Ranveer Singh and Aditya Dhar took lower fees and benefited from Dhurandhar’s profit-sharing deals as costs doubled: Producer | Hindi Movie News


Ranveer Singh and Aditya Dhar took smaller fees and benefited from Dhurandhar's profit-sharing deals when costs doubled: Producer

Ranveer SinghThe Dhurandhar franchise has rewritten the box office record books, Dhurandhar and Dhurandhar: Revenge have together grossed over 3 billion worldwide. But according to producer Jyoti Deshpande, the journey to create one of the biggest franchises in Indian cinema was not an easy one.Speaking to ET Digital, Deshpande revealed how the makers navigated budgets, remade the project as a two-part saga midway through production and adopted a unique risk-sharing model with the lead star. Ranveer Singh and Director Aditya Dhar.

Ranveer Singh and Aditya Dhar were betting on the success of the film

Instead of opting for huge upfront fees, Ranveer and Aditya agreed to back profit-sharing deals, allowing them to share in the film’s financial success.“In Dhurandhar, Ranveer came in with a lower fixed fee and a backend deal, so he benefited from that arrangement. It was the same with Aditya, he came in with a lower fixed fee and a backend. He ended up getting a significant raise with us. That’s how you split the risk and the reward.”Deshpande explained that this approach aligned the interests of the entire team and helped support the film’s ambitious scale.

The budget went beyond initial projections

The producer admitted that the film ended up costing almost twice as much as originally budgeted.“In Dhurandhar, we went all in. The film ended up being made for almost double the amount we spent initially. Of course, we ended up with a two-part film, so it became a journey. In the end, we all went to the bank laughing.”Although the increased spending was a big gamble, the producer said that in the end the result justified the risk, with both films becoming huge commercial successes.

A one-film story that grew into two films

Deshpande revealed that Dhurandhar never intended to start a franchise.“Dhurandhar was written as a single story. It was planned as a single film and it was planned as a single film. But after the first shooting schedule was over, we realized that the budget had exceeded the budget.”The turning point came when the team reviewed footage from the first program.“The footage from that first program was beautiful. The pace of the narration made us feel that the story had the legs to turn it into a two-part movie.”Even then, turning the project into a franchise was not an obvious decision.“When we decided to finance it, making two films was not a certainty. We took that call somewhere along the journey. We had to commit capital before it became a slam dunk, although we felt there was a big opportunity and we worked to make it happen.”

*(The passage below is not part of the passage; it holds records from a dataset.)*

# Solute transport > channels > ligand-gated cation channel (GLR)

Organism: Solanum lycopersicum
Source: MapMan bin assignment (PLAZA 5.0)

Genes assigned to this bin (13):
- GLR1.2 (glutamate receptor 1.2)
- GLR3.5 (glutamate receptor 3.5)
- LOC101253084 (glutamate receptor 2.9)
- LOC101253101 (glutamate receptor 3.1)
- LOC101253685 (glutamate receptor 3.3)
- LOC101261421 (glutamate receptor 2.1)
- LOC101262020 (glutamate receptor 2.3)
- LOC101262627 (glutamate receptor 2.4)
- LOC101265038 (glutamate receptor 2.5)
- LOC101267544 (glutamate receptor 2.6)
- Solyc05g045650.4
- Solyc06g063180.3
- Solyc07g052400.3

Identifier: 24.3.9
Parent terms: is a Solute transport > channels
EMBL GEMs Paenarthrobacter aurescens TC1: Lipopolysaccharide Biosynthesis / Recycling
Organism: Paenarthrobacter aurescens TC1
4 reactions.
The model file names no subsystems; reactions are grouped by the subsystem or pathway that their identifiers have in BiGG, VMH, KEGG or MetaCyc.

reaction | equation | compartment | EC | gene rule | PMID
Galactosyltransferase LPS O antigen biosynthesis | Undecaprenyl phosphate + UDPgalactose → UMP + Undecaprenyl-diphosphate-galactose | cytosol | - | - | -
Rhamnosyl transferase LPS O antigen biosynthesis | DTDP-L-rhamnose + Undecaprenyl-diphosphate-galactose → DTDP + H+ + Undecaprenyl-diphosphate-galactose-rhamnose | cytosol | - | - | -
Mannosyl transferase LPS O antigen biosynthesis | GDP-D-mannose + Undecaprenyl-diphosphate-galactose-rhamnose → GDP + H+ + Undecaprenyl-diphosphate-galactose-rhamnose-mannose | cytosol | - | - | -
Abequosyl transferase LPS O antigen biosynthesis | Undecaprenyl-diphosphate-galactose-rhamnose-mannose + CDP-abequose → CDP + H+ + Undecaprenyl diphosphate galactose-rhamnose-mannose-abequose | cytosol | - | - | -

Why the script immediately stood out

For Deshpande, the subject of the film was unlike anything he had encountered before.“It was fully established in Pakistan to begin with. We were talking about the deep state, which is actually a concept that has existed for years and years.”The challenge of presenting such a complex geopolitical idea to a mainstream audience was one of the reasons the project seemed compelling.“However, it’s abstract enough that you have to explain what the deep state means to the average viewer. And it would break all the conventional rules of storytelling. That idea excited me.”

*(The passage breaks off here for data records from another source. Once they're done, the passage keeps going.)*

MapMan bin: Cellular respiration > oxidative phosphorylation > NADH dehydrogenase complex > non-core modules > alpha subcomplex
Species: Triticum turgidum
Database: MapMan bin assignment (PLAZA 5.0)
Identifier: 2.4.1.4.1
Parent terms: is a Cellular respiration > oxidative phosphorylation > NADH dehydrogenase complex > non-core modules
Child terms with annotated genes: Cellular respiration > oxidative phosphorylation > NADH dehydrogenase complex > non-core modules > alpha subcomplex > component NDUFA13 (2); Cellular respiration > oxidative phosphorylation > NADH dehydrogenase complex > non-core modules > alpha subcomplex > component NDUFA2 (1); Cellular respiration > oxidative phosphorylation > NADH dehydrogenase complex > non-core modules > alpha subcomplex > component NDUFA3 (1); Cellular respiration > oxidative phosphorylation > NADH dehydrogenase complex > non-core modules > alpha subcomplex > component NDUFA5 (2); Cellular respiration > oxidative phosphorylation > NADH dehydrogenase complex > non-core modules > alpha subcomplex > component NDUFA6 (2); Cellular respiration > oxidative phosphorylation > NADH dehydrogenase complex > non-core modules > alpha subcomplex > component NDUFA7 (2); Cellular respiration > oxidative phosphorylation > NADH dehydrogenase complex > non-core modules > alpha subcomplex > component NDUFA9 (2); Cellular respiration > oxidative phosphorylation > NADH dehydrogenase complex > non-core modules > alpha subcomplex > component NDUFA12 (2)

Cellular respiration > oxidative phosphorylation > NADH dehydrogenase complex > non-core modules > alpha subcomplex > component NDUFA13 (2):
TRITD4Av1G013030, TRITD4Bv1G159520

Cellular respiration > oxidative phosphorylation > NADH dehydrogenase complex > non-core modules > alpha subcomplex > component NDUFA2 (1):
TRITD2Av1G159590

Cellular respiration > oxidative phosphorylation > NADH dehydrogenase complex > non-core modules > alpha subcomplex > component NDUFA3 (1):
TRITD1Av1G205390

Cellular respiration > oxidative phosphorylation > NADH dehydrogenase complex > non-core modules > alpha subcomplex > component NDUFA5 (2):
TRITD4Bv1G113440, TRITD4Av1G060130

Cellular respiration > oxidative phosphorylation > NADH dehydrogenase complex > non-core modules > alpha subcomplex > component NDUFA6 (2):
TRITD2Bv1G056570, TRITD2Av1G042290

Cellular respiration > oxidative phosphorylation > NADH dehydrogenase complex > non-core modules > alpha subcomplex > component NDUFA7 (2):
TRITD3Av1G192950, TRITD3Bv1G175420

Cellular respiration > oxidative phosphorylation > NADH dehydrogenase complex > non-core modules > alpha subcomplex > component NDUFA9 (2):
TRITD6Av1G219120, TRITD6Bv1G219030

Cellular respiration > oxidative phosphorylation > NADH dehydrogenase complex > non-core modules > alpha subcomplex > component NDUFA12 (2):
TRITD1Av1G129160, TRITD1Bv1G124590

OTT stories and inspired by global franchises

Deshpande said another aspect that appealed to him was the film’s chapter-based narrative structure.“The chapter format got me excited. I’m a fan of that kind of storytelling, and Western films have done it very well. People today are used to watching content on OTT platforms. It’s episodic, it’s immersive, and it allows the audience to spend more time in those worlds and with those characters. So I liked making a movie that isn’t just a beginning, middle and end story, but one that really immerses the audience in that world.The makers also saw the possibility of Dhurandhar becoming a long-term franchise.“We thought that if we got it right, it could become a franchise that would be credible for years to come. Look at Bond or Mission: Impossible – they’re franchises that have stood the test of time.”

“How patriotic I thought”

Despite its action-packed, gangster film exterior, Deshpande said she connected with the film on a deeper emotional level.“Although it looks like a gangster film on the surface, I found it very moving and deeply patriotic. That gave me the purpose of making this film.”